_Exercise details_
Go through the entries below and print, exactly, the lines starting at the one with "(9) 2-Phospho-D-glycerate <=>" and ending at the one with "(3) Sedoheptulose 7-phosphate", keeping both ends and no others.

═══ Given records

Carbon metabolism - Streptococcus pseudoporcinus
KEGG pathway spsu01200
Organism: Streptococcus pseudoporcinus (Prokaryotes > Bacteria > Bacilli > Streptococcus)
Class: Pathway map

[Glycolysis (Embden-Meyerhof pathway), glucose => pyruvate (module M00001, complete in this genome)]
(1) alpha-D-Glucose => alpha-D-Glucose 6-phosphate. ATP + alpha-D-Glucose <=> ADP + alpha-D-Glucose 6-phosphate (R01786, EC 2.7.1.2). Catalysed by glucokinase: glkA (NCTC13786_00713).
(2) alpha-D-Glucose 6-phosphate <=> D-Fructose 6-phosphate (R13199, EC 5.3.1.9). Catalysed by glucose-6-phosphate isomerase: pgi (NCTC13786_01345).
(3) D-Fructose 6-phosphate => D-Fructose 1,6-bisphosphate. ATP + D-Fructose 6-phosphate <=> ADP + D-Fructose 1,6-bisphosphate (R00756, EC 2.7.1.11). Catalysed by 6-phosphofructokinase 1: pfkA (NCTC13786_00309).
(4) D-Fructose 1,6-bisphosphate <=> Glycerone phosphate + D-Glyceraldehyde 3-phosphate (R01068, EC 4.1.2.13). Catalysed by fructose-bisphosphate aldolase, class II: fba_1 (NCTC13786_00837), fba_2 (NCTC13786_01005).
(5) Glycerone phosphate <=> D-Glyceraldehyde 3-phosphate. D-Glyceraldehyde 3-phosphate <=> Glycerone phosphate (R01015, EC 5.3.1.1). Catalysed by triosephosphate isomerase (TIM): NCTC13786_01004, tpiA (NCTC13786_01916).
(6) D-Glyceraldehyde 3-phosphate <=> 3-Phospho-D-glyceroyl phosphate. D-Glyceraldehyde 3-phosphate + Orthophosphate + NAD+ <=> 3-Phospho-D-glyceroyl phosphate + NADH + H+ (R01061, EC 1.2.1.12). Catalysed by glyceraldehyde 3-phosphate dehydrogenase (phosphorylating): gapA (NCTC13786_01423).
(7) 3-Phospho-D-glyceroyl phosphate <=> 3-Phospho-D-glycerate. ATP + 3-Phospho-D-glycerate <=> ADP + 3-Phospho-D-glyceroyl phosphate (R01512, EC 2.7.2.3). Catalysed by phosphoglycerate kinase: pgk (NCTC13786_01425).
(8) 3-Phospho-D-glycerate <=> 2-Phospho-D-glycerate. 2-Phospho-D-glycerate <=> 3-Phospho-D-glycerate (R01518, EC 5.4.2.11). Catalysed by 2,3-bisphosphoglycerate-dependent phosphoglycerate mutase: gpmA_1 (NCTC13786_00678), NCTC13786_00958.
(9) 2-Phospho-D-glycerate <=> Phosphoenolpyruvate. 2-Phospho-D-glycerate <=> Phosphoenolpyruvate + H2O (R00658, EC 4.2.1.11). Catalysed by enolase 1/2/3: eno (NCTC13786_01972).
(10) Phosphoenolpyruvate => Pyruvate. ATP + Pyruvate <=> ADP + Phosphoenolpyruvate (R00200, EC 2.7.1.40). Catalysed by pyruvate kinase: pyk (NCTC13786_00308).

[Pentose phosphate pathway, non-oxidative phase, fructose-6P => ribose-5P (module M00007, complete in this genome)]
(1) D-Fructose 6-phosphate + D-Glyceraldehyde 3-phosphate <=> D-Erythrose 4-phosphate + D-Xylulose 5-phosphate (R01067, EC 2.2.1.1). Catalysed by transketolase: tkt (NCTC13786_01606).
(2) D-Erythrose 4-phosphate + D-Fructose 6-phosphate <=> Sedoheptulose 7-phosphate + D-Glyceraldehyde 3-phosphate. Sedoheptulose 7-phosphate + D-Glyceraldehyde 3-phosphate <=> D-Erythrose 4-phosphate + D-Fructose 6-phosphate (R08575, EC 2.2.1.2). Catalysed by transaldolase: tal_1 (NCTC13786_00882), mipB (NCTC13786_01019), tal_2 (NCTC13786_01605).
(3) Sedoheptulose 7-phosphate + D-Glyceraldehyde 3-phosphate <=> D-Ribose 5-phosphate + D-Xylulose 5-phosphate (R01641, EC 2.2.1.1). Catalysed by transketolase: tkt.
(4) D-Xylulose 5-phosphate <=> D-Ribulose 5-phosphate. D-Ribulose 5-phosphate <=> D-Xylulose 5-phosphate (R01529, EC 5.1.3.1). Catalysed by ribulose-phosphate 3-epimerase: rpe (NCTC13786_01414).
(5) D-Ribulose 5-phosphate <=> D-Ribose 5-phosphate. D-Ribose 5-phosphate <=> D-Ribulose 5-phosphate (R01056, EC 5.3.1.6). Catalysed by ribose 5-phosphate isomerase A: rpiA (NCTC13786_00358).

[Serine biosynthesis, glycerate-3P => serine (module M00020, complete in this genome)]
(1) 3-Phospho-D-glycerate => 3-Phosphonooxypyruvate. 3-Phospho-D-glycerate + NAD+ <=> 3-Phosphonooxypyruvate + NADH + H+ (R01513, EC 1.1.1.95). Catalysed by D-3-phosphoglycerate dehydrogenase / 2-oxoglutarate reductase: serA (NCTC13786_01753).
(2) 3-Phosphonooxypyruvate => O-Phospho-L-serine. O-Phospho-L-serine + 2-Oxoglutarate <=> 3-Phosphonooxypyruvate + L-Glutamate (R04173, EC 2.6.1.52). Catalysed by phosphoserine aminotransferase: serC (NCTC13786_01751).
(3) O-Phospho-L-serine => L-Serine. O-Phospho-L-serine + H2O <=> L-Serine + Orthophosphate (R00582, EC 3.1.3.3). Catalysed by phosphoserine phosphatase: serB (NCTC13786_01970).

[Cysteine biosynthesis, serine => cysteine (module M00021, complete in this genome)]
(1) L-Serine => O-Acetyl-L-serine. L-Serine + Acetyl-CoA <=> O-Acetyl-L-serine + CoA (R00586, EC 2.3.1.30). Catalysed by serine O-acetyltransferase: cysE (NCTC13786_00879).
(2) O-Acetyl-L-serine + Hydrogen sulfide => L-Cysteine. O-Acetyl-L-serine + Hydrogen sulfide <=> L-Cysteine + Acetate (R00897, EC 2.5.1.47). Catalysed by cysteine synthase: cysM (NCTC13786_01648).
One subsystem of KBase model GCF_000014525.1, a genome-scale metabolic model of Lacticaseibacillus paracasei ATCC 334: 3 reactions and 3 genes.
The model file names no subsystems; reactions are grouped by the subsystem or pathway that their identifiers have in BiGG, VMH, KEGG or MetaCyc.

1. 4-Carboxymuconolactone carboxy-lyase, EC 4.1.1.44
   H+ + 4-Carboxymuconolactone → CO2 + 3-oxoadipate-enol-lactone  (cytosol)
   Genes: LSEI_1213 and LSEI_1214

2. 4-oxalocrotonate tautomerase, EC 5.3.2.-, 5.3.2.6
   2-Hydroxymuconate → 4-Oxalocrotonate  (cytosol)
   Genes: LSEI_1498

3. 3,4-dihydroxybenzoate carboxy-lyase (catechol-forming), EC 4.1.1.63
   H+ + Protocatechuate → CO2 + Catechol  (cytosol)

Genes: LSEI_1213, LSEI_1214, LSEI_1498

Subsystem: Benzoate degradation
Citric Acid Cycle in Lactobacillus suebicus DSM 5007 KCTC 3549
Subsystem of EMBL GEMs Lactobacillus suebicus DSM 5007 KCTC 3549, a genome-scale metabolic model of Lactobacillus suebicus DSM 5007 KCTC 3549. It holds 8 reactions and 7 genes.
The model file names no subsystems; reactions are grouped by the subsystem or pathway that their identifiers have in BiGG, VMH, KEGG or MetaCyc.

reaction | equation | compartment | EC | gene rule | PMID
FRD | FADH2 + Fumarate -> FAD + Succinate | cytosol | 1.3.5.1 | - | -
FUM: Fumarase | Fumarate + H2O <-> L-Malate | cytosol | 4.2.1.2 | WP_010622357.1 | -
MDH: Malate dehydrogenase | L-Malate + NAD+ <-> H+ + NADH + Oxaloacetate | cytosol | 1.1.1.37 | WP_010621280.1 or WP_010622692.1 or WP_010622827.1 | -
CS: Citrate synthase | Acetyl-CoA + H2O + Oxaloacetate -> Citrate + CoA + H+ | cytosol | 2.3.3.3 | WP_010622864.1 | -
ACONT: Aconitase | Citrate <-> Isocitrate | cytosol | 4.2.1.3 | WP_010622865.1 | -
ACONTb: Aconitase (half-reaction B, Isocitrate hydro-lyase) | Cis-Aconitate + H2O <-> Isocitrate | cytosol | 4.2.1.3 | WP_010622865.1 | -
ICDHyr: Isocitrate dehydrogenase (NADP) | Isocitrate + NADP+ <-> 2-Oxoglutarate + CO2 + NADPH | cytosol | 1.1.1.42 | WP_010622863.1 | -
ACONTa: Aconitase (half-reaction A, Citrate hydro-lyase) | Citrate <-> Cis-Aconitate + H2O | cytosol | 4.2.1.3 | WP_010622865.1 | -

══════

_Completed task_
(9) 2-Phospho-D-glycerate <=> Phosphoenolpyruvate. 2-Phospho-D-glycerate <=> Phosphoenolpyruvate + H2O (R00658, EC 4.2.1.11). Catalysed by enolase 1/2/3: eno (NCTC13786_01972).
(10) Phosphoenolpyruvate => Pyruvate. ATP + Pyruvate <=> ADP + Phosphoenolpyruvate (R00200, EC 2.7.1.40). Catalysed by pyruvate kinase: pyk (NCTC13786_00308).

[Pentose phosphate pathway, non-oxidative phase, fructose-6P => ribose-5P (module M00007, complete in this genome)]
(1) D-Fructose 6-phosphate + D-Glyceraldehyde 3-phosphate <=> D-Erythrose 4-phosphate + D-Xylulose 5-phosphate (R01067, EC 2.2.1.1). Catalysed by transketolase: tkt (NCTC13786_01606).
(2) D-Erythrose 4-phosphate + D-Fructose 6-phosphate <=> Sedoheptulose 7-phosphate + D-Glyceraldehyde 3-phosphate. Sedoheptulose 7-phosphate + D-Glyceraldehyde 3-phosphate <=> D-Erythrose 4-phosphate + D-Fructose 6-phosphate (R08575, EC 2.2.1.2). Catalysed by transaldolase: tal_1 (NCTC13786_00882), mipB (NCTC13786_01019), tal_2 (NCTC13786_01605).
(3) Sedoheptulose 7-phosphate + D-Glyceraldehyde 3-phosphate <=> D-Ribose 5-phosphate + D-Xylulose 5-phosphate (R01641, EC 2.2.1.1). Catalysed by transketolase: tkt.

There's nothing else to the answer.